» WHAT YOU HAVE TO DO
Pull out of the data below the stretch of lines bounded by the one containing "Effector: Thiosulfate" and the one containing "Site: ATCCTTTTAGATGTCAAAAGGT at", both bounds included, unchanged.
------------------------------------------------------------
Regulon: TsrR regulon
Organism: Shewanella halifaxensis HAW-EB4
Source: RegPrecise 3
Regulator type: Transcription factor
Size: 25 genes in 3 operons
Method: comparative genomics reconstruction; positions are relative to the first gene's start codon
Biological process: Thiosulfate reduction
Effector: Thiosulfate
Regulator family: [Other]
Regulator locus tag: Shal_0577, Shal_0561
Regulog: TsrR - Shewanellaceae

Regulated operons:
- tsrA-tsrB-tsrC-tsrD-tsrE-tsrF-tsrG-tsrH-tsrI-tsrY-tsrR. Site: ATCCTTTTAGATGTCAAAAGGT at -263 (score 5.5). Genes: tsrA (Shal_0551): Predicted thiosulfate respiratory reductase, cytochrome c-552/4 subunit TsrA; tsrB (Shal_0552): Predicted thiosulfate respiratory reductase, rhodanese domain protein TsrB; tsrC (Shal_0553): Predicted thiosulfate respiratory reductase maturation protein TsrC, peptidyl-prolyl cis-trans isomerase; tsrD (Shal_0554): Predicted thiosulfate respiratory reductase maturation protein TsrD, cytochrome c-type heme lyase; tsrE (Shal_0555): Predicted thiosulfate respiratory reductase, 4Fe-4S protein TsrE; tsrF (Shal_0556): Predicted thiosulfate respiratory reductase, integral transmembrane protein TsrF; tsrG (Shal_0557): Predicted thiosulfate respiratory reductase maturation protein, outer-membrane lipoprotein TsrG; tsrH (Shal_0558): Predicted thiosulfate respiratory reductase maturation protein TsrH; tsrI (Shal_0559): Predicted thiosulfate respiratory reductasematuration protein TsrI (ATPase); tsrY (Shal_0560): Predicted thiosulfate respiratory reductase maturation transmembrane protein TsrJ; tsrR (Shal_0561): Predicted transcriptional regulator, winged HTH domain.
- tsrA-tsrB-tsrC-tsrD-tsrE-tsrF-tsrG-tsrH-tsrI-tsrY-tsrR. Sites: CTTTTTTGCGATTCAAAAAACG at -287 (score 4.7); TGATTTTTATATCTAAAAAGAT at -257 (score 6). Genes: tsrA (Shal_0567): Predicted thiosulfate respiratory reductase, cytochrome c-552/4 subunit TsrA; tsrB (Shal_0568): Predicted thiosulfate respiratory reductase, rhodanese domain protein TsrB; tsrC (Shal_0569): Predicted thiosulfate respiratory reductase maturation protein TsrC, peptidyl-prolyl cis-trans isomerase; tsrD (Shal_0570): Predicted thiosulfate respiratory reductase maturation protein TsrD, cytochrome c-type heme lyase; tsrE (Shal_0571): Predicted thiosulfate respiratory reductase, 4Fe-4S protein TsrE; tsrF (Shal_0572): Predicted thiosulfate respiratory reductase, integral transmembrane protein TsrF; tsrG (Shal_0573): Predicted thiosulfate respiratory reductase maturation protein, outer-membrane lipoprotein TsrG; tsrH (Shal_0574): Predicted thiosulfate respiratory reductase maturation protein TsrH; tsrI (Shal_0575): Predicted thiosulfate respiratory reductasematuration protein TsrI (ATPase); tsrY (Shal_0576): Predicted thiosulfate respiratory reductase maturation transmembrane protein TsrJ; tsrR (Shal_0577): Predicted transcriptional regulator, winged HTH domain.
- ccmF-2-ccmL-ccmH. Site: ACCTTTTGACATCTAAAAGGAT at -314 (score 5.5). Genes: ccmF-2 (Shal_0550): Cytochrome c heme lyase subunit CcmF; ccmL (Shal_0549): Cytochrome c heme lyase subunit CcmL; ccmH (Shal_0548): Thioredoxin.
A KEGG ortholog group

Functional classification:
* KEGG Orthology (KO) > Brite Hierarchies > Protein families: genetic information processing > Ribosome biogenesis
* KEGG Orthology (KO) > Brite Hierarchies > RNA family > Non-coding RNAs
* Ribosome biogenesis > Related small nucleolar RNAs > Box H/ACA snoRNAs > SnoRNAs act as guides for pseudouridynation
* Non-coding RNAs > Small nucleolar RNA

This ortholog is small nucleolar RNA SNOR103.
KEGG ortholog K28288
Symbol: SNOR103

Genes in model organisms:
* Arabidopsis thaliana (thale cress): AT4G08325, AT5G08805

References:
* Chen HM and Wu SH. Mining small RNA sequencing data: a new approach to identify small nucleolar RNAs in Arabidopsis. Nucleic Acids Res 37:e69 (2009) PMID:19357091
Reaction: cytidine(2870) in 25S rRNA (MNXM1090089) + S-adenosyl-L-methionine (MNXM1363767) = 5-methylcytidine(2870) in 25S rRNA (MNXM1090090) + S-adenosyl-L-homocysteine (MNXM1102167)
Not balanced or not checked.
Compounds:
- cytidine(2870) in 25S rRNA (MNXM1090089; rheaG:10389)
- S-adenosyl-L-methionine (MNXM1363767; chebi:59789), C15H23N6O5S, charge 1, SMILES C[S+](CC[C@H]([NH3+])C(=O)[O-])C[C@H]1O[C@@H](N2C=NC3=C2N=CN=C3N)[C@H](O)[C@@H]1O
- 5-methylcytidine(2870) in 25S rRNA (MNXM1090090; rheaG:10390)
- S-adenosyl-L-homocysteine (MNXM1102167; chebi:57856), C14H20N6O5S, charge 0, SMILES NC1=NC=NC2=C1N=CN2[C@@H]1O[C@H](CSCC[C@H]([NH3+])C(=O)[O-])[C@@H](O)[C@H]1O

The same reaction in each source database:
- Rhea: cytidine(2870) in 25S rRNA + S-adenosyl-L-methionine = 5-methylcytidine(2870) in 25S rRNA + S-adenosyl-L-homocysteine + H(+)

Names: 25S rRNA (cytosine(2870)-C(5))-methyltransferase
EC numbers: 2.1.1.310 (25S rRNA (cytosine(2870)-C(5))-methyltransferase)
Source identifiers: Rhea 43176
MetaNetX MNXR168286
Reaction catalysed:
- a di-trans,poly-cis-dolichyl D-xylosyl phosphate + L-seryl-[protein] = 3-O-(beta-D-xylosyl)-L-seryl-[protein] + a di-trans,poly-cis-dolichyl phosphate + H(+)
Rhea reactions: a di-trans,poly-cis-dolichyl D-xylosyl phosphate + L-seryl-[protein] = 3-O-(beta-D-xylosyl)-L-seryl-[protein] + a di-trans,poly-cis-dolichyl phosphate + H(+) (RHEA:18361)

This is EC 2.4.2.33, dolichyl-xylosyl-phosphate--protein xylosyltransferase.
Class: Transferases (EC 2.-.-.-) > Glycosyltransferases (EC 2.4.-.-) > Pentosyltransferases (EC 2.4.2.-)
------------------------------------------------------------
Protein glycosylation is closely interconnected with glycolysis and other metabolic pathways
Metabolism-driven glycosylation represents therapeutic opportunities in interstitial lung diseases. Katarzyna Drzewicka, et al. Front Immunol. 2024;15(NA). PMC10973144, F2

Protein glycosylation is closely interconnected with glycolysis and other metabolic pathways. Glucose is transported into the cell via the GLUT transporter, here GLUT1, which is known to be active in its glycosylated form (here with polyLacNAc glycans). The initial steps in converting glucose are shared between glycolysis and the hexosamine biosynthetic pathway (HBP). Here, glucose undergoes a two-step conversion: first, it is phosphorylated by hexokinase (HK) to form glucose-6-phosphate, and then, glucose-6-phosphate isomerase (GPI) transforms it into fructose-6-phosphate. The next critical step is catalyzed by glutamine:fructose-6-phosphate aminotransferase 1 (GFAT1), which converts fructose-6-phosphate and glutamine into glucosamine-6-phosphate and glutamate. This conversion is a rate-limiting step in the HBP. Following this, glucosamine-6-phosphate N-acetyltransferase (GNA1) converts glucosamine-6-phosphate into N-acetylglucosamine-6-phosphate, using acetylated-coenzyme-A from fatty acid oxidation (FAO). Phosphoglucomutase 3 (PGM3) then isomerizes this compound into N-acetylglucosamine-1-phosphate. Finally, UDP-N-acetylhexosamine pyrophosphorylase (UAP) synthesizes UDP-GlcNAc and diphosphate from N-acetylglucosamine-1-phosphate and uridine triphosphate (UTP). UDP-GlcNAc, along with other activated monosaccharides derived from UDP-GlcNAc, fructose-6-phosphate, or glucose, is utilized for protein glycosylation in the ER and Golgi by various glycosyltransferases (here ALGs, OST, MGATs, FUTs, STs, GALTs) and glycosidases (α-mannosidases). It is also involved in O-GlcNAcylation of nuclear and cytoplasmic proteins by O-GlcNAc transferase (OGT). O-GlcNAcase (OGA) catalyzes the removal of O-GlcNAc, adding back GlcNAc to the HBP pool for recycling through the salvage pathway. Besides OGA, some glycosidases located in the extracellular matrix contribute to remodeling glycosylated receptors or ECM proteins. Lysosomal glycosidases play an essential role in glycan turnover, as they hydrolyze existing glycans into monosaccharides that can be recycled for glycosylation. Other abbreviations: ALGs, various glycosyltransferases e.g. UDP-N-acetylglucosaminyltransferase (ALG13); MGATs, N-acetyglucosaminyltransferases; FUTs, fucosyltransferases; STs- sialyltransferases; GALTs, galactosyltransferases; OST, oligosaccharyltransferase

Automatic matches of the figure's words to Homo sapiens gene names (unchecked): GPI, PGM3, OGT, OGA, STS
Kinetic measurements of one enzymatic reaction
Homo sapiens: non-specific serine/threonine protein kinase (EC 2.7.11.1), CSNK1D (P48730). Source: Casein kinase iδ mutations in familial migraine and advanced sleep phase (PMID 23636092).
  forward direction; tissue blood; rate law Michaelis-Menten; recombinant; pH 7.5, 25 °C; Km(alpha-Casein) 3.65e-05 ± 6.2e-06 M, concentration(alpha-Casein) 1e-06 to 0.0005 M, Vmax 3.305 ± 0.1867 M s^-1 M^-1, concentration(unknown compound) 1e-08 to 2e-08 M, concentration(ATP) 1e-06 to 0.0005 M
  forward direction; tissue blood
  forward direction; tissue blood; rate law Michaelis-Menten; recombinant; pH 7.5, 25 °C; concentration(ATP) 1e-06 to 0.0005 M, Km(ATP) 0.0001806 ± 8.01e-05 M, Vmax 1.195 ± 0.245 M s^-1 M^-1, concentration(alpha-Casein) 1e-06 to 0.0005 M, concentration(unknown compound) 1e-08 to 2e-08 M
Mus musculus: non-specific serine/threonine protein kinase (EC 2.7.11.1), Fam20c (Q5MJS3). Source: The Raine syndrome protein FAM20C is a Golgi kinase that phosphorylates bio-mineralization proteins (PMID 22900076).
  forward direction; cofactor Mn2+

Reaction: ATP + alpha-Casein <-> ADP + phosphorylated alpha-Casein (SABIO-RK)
------------------------------------------------------------
» RESULT FOR THIS TASK
Effector: Thiosulfate
Regulator family: [Other]
Regulator locus tag: Shal_0577, Shal_0561
Regulog: TsrR - Shewanellaceae

Regulated operons:
- tsrA-tsrB-tsrC-tsrD-tsrE-tsrF-tsrG-tsrH-tsrI-tsrY-tsrR. Site: ATCCTTTTAGATGTCAAAAGGT at -263 (score 5.5). Genes: tsrA (Shal_0551): Predicted thiosulfate respiratory reductase, cytochrome c-552/4 subunit TsrA; tsrB (Shal_0552): Predicted thiosulfate respiratory reductase, rhodanese domain protein TsrB; tsrC (Shal_0553): Predicted thiosulfate respiratory reductase maturation protein TsrC, peptidyl-prolyl cis-trans isomerase; tsrD (Shal_0554): Predicted thiosulfate respiratory reductase maturation protein TsrD, cytochrome c-type heme lyase; tsrE (Shal_0555): Predicted thiosulfate respiratory reductase, 4Fe-4S protein TsrE; tsrF (Shal_0556): Predicted thiosulfate respiratory reductase, integral transmembrane protein TsrF; tsrG (Shal_0557): Predicted thiosulfate respiratory reductase maturation protein, outer-membrane lipoprotein TsrG; tsrH (Shal_0558): Predicted thiosulfate respiratory reductase maturation protein TsrH; tsrI (Shal_0559): Predicted thiosulfate respiratory reductasematuration protein TsrI (ATPase); tsrY (Shal_0560): Predicted thiosulfate respiratory reductase maturation transmembrane protein TsrJ; tsrR (Shal_0561): Predicted transcriptional regulator, winged HTH domain.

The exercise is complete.